(Data records)
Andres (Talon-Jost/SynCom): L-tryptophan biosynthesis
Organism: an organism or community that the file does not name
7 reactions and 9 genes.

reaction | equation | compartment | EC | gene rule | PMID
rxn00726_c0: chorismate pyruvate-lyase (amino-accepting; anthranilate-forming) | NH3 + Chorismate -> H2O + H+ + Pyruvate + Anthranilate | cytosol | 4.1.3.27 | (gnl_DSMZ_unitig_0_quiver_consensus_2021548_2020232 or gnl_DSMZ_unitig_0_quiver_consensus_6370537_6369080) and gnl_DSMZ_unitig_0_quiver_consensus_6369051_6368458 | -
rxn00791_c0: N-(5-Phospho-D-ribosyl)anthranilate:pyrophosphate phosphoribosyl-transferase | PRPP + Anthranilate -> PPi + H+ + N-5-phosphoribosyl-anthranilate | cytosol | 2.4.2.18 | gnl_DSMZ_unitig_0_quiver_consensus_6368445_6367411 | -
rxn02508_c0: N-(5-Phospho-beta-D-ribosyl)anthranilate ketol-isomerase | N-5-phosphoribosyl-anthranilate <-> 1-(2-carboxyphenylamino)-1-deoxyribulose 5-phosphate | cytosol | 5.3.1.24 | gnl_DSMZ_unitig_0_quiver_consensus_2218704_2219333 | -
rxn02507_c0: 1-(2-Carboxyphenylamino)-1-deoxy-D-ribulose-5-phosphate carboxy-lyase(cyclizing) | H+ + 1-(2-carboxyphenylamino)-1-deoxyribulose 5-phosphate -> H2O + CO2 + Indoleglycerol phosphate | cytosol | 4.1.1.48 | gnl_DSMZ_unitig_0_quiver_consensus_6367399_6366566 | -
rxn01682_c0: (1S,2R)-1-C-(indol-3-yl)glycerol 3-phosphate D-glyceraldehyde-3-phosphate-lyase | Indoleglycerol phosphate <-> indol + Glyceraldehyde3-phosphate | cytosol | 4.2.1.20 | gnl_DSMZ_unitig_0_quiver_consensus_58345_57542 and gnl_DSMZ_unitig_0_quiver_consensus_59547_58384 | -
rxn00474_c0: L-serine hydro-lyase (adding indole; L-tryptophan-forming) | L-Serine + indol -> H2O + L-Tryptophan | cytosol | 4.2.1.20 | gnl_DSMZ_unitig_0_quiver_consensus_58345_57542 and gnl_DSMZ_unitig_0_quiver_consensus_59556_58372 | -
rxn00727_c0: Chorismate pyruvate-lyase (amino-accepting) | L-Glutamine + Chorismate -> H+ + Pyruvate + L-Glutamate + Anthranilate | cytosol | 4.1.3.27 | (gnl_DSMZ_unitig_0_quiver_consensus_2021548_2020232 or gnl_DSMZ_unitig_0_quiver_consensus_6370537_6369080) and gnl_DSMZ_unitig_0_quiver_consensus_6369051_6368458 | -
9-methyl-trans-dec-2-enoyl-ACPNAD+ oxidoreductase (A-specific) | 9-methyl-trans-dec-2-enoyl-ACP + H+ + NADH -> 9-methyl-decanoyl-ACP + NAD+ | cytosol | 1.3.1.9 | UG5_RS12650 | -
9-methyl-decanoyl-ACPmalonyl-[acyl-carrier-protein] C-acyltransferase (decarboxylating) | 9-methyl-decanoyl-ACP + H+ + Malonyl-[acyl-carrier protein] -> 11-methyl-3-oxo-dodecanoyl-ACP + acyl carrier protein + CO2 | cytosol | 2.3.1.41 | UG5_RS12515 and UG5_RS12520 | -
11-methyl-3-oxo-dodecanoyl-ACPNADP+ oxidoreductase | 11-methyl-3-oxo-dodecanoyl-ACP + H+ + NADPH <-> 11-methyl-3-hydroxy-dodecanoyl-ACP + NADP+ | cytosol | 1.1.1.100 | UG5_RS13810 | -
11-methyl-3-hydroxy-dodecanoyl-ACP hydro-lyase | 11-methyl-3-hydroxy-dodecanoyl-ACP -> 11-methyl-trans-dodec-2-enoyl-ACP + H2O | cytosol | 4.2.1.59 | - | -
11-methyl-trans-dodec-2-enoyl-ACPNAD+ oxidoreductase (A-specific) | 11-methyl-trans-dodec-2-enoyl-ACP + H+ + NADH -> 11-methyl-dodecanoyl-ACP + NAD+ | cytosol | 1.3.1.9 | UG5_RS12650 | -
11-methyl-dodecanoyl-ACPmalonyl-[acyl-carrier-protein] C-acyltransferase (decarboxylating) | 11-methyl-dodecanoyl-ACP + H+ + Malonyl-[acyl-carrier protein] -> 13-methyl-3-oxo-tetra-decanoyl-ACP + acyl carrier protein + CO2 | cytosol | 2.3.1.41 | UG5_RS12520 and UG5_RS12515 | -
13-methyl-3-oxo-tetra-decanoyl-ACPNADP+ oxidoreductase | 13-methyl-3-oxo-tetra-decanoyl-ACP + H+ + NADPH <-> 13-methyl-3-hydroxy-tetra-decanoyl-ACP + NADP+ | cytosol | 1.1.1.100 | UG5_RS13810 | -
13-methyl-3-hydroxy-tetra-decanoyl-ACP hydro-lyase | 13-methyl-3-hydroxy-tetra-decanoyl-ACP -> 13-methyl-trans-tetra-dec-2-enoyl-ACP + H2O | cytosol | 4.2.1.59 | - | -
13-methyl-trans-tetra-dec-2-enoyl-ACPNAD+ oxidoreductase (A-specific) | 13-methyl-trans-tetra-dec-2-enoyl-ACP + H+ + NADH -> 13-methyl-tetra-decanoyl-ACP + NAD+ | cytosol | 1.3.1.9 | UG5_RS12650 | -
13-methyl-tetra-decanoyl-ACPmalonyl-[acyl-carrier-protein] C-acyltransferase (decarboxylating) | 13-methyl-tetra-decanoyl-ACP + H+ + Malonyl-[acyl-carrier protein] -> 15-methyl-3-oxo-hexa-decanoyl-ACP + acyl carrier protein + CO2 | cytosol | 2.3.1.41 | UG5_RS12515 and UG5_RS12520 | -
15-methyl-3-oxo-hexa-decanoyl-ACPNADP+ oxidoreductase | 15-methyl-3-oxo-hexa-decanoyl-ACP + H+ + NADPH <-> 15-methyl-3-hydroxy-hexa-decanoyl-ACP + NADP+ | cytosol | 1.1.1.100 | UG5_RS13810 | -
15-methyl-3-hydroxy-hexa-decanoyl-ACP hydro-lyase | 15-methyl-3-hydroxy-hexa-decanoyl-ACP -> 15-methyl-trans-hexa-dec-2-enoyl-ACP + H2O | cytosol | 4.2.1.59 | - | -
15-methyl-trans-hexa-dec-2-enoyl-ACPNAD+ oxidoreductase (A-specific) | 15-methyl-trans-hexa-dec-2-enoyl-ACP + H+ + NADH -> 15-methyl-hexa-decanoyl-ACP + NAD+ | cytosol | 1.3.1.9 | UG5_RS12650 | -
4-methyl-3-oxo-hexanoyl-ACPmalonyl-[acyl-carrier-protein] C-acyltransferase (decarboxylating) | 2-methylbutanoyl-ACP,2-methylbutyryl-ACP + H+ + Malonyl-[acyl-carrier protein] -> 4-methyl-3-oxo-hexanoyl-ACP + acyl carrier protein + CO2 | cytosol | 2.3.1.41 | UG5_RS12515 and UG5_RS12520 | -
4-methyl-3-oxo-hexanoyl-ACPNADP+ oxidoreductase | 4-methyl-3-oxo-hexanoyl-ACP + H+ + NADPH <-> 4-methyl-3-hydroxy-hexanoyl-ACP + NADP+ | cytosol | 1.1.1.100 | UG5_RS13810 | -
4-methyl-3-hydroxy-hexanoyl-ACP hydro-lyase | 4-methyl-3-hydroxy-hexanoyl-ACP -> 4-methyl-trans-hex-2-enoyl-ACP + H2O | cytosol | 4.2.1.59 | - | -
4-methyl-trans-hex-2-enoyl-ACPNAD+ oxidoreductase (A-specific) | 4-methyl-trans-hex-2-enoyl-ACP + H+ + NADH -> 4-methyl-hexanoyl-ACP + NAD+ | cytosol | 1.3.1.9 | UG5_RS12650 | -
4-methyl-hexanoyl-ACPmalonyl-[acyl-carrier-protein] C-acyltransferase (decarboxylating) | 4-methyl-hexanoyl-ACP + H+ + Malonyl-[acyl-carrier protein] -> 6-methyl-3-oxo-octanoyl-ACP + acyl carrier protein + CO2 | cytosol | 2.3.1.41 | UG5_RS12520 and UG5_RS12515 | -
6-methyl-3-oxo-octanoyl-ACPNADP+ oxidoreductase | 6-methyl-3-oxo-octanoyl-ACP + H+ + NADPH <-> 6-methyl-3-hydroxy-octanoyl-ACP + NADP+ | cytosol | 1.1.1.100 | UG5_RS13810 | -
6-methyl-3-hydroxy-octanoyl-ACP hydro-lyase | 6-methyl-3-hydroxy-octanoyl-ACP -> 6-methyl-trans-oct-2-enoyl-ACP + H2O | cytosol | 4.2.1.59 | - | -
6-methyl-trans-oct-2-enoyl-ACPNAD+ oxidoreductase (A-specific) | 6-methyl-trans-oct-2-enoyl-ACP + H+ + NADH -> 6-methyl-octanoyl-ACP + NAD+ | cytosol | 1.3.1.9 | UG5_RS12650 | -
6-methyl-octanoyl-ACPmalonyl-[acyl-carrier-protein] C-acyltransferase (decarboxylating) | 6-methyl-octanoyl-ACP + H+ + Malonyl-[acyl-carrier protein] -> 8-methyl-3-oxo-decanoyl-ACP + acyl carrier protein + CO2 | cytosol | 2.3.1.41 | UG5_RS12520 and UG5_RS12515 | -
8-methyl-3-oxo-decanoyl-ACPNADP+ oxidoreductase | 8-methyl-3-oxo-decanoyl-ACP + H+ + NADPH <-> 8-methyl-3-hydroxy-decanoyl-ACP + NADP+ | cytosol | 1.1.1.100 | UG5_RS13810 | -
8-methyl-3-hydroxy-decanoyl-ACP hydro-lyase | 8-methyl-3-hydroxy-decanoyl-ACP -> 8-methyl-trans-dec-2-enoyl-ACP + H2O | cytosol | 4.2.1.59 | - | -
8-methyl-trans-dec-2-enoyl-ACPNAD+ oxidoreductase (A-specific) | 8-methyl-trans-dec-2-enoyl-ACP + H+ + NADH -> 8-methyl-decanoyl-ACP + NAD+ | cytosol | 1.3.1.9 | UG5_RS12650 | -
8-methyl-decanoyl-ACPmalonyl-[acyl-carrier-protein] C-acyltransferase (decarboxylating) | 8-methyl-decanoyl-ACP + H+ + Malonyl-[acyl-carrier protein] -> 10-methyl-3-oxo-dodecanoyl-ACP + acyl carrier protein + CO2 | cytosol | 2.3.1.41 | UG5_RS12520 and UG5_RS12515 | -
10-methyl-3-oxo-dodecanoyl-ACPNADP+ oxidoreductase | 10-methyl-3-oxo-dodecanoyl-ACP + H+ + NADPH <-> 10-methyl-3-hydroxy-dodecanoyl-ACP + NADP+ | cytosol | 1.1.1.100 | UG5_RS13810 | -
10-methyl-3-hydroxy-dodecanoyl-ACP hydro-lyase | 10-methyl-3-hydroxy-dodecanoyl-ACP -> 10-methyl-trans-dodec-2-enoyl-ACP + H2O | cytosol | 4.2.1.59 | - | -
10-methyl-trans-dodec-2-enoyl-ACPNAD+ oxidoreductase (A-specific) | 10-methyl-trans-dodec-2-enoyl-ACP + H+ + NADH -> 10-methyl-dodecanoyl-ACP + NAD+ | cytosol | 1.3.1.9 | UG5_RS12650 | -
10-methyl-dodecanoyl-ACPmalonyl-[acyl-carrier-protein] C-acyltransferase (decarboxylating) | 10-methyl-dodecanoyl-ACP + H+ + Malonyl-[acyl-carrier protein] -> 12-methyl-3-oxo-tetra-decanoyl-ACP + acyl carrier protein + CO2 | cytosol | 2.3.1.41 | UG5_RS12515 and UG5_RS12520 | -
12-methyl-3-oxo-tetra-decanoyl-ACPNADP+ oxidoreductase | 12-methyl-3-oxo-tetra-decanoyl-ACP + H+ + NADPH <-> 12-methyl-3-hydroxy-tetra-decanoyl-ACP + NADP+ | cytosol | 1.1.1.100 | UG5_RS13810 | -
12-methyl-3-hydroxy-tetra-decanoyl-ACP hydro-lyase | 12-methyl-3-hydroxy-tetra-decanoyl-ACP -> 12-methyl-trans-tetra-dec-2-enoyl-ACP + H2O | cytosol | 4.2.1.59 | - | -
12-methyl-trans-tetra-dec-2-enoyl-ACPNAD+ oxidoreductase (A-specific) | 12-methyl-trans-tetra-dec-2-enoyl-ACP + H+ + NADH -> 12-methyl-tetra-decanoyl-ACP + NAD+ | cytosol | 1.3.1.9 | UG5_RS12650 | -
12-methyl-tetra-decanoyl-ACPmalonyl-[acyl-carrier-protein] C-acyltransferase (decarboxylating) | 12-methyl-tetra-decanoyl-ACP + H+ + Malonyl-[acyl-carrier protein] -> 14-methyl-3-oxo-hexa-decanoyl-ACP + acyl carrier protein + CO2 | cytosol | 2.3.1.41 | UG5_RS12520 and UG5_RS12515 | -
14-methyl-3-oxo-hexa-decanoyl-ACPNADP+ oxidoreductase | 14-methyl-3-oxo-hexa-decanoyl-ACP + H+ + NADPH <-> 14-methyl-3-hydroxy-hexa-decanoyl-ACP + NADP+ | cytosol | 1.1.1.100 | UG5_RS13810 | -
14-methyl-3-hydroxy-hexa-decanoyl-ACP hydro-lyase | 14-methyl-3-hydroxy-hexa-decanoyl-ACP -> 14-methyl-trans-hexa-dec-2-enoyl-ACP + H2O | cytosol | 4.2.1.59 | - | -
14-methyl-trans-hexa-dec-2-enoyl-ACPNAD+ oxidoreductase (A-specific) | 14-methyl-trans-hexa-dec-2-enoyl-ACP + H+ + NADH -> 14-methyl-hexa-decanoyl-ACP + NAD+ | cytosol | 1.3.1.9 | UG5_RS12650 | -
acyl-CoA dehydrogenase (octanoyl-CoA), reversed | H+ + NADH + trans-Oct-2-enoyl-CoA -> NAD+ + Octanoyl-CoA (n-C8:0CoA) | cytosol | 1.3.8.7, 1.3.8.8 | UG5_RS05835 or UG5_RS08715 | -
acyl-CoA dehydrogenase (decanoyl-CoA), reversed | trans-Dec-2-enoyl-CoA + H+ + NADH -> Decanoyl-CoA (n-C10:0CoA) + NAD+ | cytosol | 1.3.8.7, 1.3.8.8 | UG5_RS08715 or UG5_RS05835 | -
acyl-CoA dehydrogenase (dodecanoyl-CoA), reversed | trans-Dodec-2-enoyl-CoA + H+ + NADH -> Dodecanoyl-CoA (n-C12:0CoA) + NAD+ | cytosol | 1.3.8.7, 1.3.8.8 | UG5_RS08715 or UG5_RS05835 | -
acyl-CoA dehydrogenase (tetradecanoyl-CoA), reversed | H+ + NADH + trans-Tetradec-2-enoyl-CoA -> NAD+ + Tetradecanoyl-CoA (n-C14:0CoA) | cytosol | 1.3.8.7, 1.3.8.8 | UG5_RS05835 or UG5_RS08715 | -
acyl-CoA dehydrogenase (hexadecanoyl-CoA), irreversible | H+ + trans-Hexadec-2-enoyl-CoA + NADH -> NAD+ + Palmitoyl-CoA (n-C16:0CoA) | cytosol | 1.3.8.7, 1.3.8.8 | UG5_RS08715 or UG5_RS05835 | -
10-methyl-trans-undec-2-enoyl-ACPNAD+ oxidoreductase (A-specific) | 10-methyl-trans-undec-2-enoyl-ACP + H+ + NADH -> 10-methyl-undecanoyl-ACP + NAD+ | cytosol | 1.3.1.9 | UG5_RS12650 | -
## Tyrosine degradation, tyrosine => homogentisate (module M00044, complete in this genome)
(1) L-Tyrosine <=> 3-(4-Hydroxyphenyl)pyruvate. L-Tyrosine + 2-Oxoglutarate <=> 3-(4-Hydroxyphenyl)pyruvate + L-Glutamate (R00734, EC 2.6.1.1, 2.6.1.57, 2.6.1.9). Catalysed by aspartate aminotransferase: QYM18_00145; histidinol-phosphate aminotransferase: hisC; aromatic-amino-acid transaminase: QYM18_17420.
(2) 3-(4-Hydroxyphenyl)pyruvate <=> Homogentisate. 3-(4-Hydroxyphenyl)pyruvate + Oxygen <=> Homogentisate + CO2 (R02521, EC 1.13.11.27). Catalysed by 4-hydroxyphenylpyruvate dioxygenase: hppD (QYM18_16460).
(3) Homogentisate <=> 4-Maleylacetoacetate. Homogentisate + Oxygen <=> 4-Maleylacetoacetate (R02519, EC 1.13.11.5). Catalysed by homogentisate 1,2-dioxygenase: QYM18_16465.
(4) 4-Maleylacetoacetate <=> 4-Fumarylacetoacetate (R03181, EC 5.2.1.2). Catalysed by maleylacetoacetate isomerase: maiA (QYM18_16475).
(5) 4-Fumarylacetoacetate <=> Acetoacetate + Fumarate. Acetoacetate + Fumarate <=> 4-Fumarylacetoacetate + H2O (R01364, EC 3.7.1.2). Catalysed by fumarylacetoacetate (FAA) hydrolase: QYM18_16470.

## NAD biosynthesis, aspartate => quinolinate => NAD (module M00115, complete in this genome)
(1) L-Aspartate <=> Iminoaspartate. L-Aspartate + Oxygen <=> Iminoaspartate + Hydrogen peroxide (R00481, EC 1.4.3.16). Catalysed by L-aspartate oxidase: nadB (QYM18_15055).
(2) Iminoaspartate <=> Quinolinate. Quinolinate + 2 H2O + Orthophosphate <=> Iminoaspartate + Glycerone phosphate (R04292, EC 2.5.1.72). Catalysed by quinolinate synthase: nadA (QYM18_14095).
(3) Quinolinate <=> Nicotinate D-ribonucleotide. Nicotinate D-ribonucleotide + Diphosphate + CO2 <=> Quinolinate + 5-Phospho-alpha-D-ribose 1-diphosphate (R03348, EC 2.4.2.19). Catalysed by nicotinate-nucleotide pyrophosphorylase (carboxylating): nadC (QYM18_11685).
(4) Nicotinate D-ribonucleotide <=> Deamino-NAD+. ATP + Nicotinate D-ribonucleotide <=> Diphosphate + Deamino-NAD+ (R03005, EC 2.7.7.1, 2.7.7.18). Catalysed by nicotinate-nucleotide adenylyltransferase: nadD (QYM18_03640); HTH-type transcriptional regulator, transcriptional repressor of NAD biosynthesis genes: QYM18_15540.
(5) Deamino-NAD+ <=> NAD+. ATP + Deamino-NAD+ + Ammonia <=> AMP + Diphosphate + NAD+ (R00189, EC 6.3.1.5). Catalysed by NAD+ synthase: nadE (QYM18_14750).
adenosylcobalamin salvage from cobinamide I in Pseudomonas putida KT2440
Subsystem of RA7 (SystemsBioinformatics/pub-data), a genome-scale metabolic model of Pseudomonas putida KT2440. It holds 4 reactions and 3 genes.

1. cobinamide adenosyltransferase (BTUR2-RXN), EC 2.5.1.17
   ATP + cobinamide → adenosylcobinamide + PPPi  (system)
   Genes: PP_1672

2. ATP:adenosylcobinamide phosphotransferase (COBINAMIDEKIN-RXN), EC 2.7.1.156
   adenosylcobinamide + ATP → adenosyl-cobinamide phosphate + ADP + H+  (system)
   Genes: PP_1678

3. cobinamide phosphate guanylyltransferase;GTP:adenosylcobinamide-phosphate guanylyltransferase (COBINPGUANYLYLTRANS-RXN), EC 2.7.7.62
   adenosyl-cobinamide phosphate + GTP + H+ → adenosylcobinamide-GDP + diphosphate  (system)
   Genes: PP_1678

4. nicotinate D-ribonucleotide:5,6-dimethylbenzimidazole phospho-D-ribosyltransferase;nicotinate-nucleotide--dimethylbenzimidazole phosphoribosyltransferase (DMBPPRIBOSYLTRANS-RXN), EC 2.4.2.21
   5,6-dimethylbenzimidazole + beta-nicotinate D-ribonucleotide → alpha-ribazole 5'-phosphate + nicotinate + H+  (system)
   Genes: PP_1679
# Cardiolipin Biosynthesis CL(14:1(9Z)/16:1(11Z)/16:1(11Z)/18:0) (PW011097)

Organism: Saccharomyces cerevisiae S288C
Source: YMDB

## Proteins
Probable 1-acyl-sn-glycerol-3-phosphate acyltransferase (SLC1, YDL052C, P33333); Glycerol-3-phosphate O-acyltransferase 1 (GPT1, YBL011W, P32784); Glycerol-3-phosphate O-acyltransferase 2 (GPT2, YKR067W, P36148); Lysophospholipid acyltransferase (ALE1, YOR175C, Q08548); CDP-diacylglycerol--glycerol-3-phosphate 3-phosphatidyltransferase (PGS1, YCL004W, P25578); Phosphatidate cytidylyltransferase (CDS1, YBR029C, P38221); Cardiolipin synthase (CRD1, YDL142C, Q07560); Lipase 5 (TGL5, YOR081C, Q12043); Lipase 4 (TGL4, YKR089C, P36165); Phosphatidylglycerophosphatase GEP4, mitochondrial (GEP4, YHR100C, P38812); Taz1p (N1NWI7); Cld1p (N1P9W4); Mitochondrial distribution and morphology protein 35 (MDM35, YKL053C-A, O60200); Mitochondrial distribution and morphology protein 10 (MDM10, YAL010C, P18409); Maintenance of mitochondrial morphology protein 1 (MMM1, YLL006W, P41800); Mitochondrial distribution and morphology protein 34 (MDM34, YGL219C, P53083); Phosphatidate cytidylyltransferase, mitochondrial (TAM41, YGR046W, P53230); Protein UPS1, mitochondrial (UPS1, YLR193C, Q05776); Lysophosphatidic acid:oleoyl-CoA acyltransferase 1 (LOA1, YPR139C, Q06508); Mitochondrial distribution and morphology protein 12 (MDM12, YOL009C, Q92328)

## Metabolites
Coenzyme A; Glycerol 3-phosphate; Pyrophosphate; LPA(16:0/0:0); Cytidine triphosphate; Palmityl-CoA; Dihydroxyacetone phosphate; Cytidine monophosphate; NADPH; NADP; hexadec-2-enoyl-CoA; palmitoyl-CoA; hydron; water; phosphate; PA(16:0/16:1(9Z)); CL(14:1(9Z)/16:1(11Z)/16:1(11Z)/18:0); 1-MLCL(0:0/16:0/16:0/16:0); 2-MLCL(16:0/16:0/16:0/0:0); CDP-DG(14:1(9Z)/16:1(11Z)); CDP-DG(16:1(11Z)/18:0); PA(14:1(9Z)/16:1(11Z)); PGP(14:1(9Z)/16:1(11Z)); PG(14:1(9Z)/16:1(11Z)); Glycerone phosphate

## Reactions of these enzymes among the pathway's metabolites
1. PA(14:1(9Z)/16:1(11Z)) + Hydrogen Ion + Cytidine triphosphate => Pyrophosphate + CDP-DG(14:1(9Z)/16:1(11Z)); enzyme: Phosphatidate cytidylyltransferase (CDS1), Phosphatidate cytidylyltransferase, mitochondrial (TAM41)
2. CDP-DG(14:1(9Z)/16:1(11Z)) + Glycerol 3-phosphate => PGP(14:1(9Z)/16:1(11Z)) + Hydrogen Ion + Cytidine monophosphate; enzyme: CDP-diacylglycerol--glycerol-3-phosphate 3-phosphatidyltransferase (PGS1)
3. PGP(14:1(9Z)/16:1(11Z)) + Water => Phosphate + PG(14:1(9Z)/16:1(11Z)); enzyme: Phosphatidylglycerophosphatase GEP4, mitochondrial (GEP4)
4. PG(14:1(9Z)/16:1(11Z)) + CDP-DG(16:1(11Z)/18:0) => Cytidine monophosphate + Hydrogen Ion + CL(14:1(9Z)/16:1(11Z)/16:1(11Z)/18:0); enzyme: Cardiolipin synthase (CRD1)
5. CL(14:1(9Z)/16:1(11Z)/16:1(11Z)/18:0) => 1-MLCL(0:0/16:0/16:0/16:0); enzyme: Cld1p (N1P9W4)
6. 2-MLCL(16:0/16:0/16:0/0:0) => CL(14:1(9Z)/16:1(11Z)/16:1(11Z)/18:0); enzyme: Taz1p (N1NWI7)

◆ Problem to solve
Which of the lines above hold the word "Cardiolipin"? Copy each one.

◆ Answer to this task
# Cardiolipin Biosynthesis CL(14:1(9Z)/16:1(11Z)/16:1(11Z)/18:0) (PW011097)
Probable 1-acyl-sn-glycerol-3-phosphate acyltransferase (SLC1, YDL052C, P33333); Glycerol-3-phosphate O-acyltransferase 1 (GPT1, YBL011W, P32784); Glycerol-3-phosphate O-acyltransferase 2 (GPT2, YKR067W, P36148); Lysophospholipid acyltransferase (ALE1, YOR175C, Q08548); CDP-diacylglycerol--glycerol-3-phosphate 3-phosphatidyltransferase (PGS1, YCL004W, P25578); Phosphatidate cytidylyltransferase (CDS1, YBR029C, P38221); Cardiolipin synthase (CRD1, YDL142C, Q07560); Lipase 5 (TGL5, YOR081C, Q12043); Lipase 4 (TGL4, YKR089C, P36165); Phosphatidylglycerophosphatase GEP4, mitochondrial (GEP4, YHR100C, P38812); Taz1p (N1NWI7); Cld1p (N1P9W4); Mitochondrial distribution and morphology protein 35 (MDM35, YKL053C-A, O60200); Mitochondrial distribution and morphology protein 10 (MDM10, YAL010C, P18409); Maintenance of mitochondrial morphology protein 1 (MMM1, YLL006W, P41800); Mitochondrial distribution and morphology protein 34 (MDM34, YGL219C, P53083); Phosphatidate cytidylyltransferase, mitochondrial (TAM41, YGR046W, P53230); Protein UPS1, mitochondrial (UPS1, YLR193C, Q05776); Lysophosphatidic acid:oleoyl-CoA acyltransferase 1 (LOA1, YPR139C, Q06508); Mitochondrial distribution and morphology protein 12 (MDM12, YOL009C, Q92328)
4. PG(14:1(9Z)/16:1(11Z)) + CDP-DG(16:1(11Z)/18:0) => Cytidine monophosphate + Hydrogen Ion + CL(14:1(9Z)/16:1(11Z)/16:1(11Z)/18:0); enzyme: Cardiolipin synthase (CRD1)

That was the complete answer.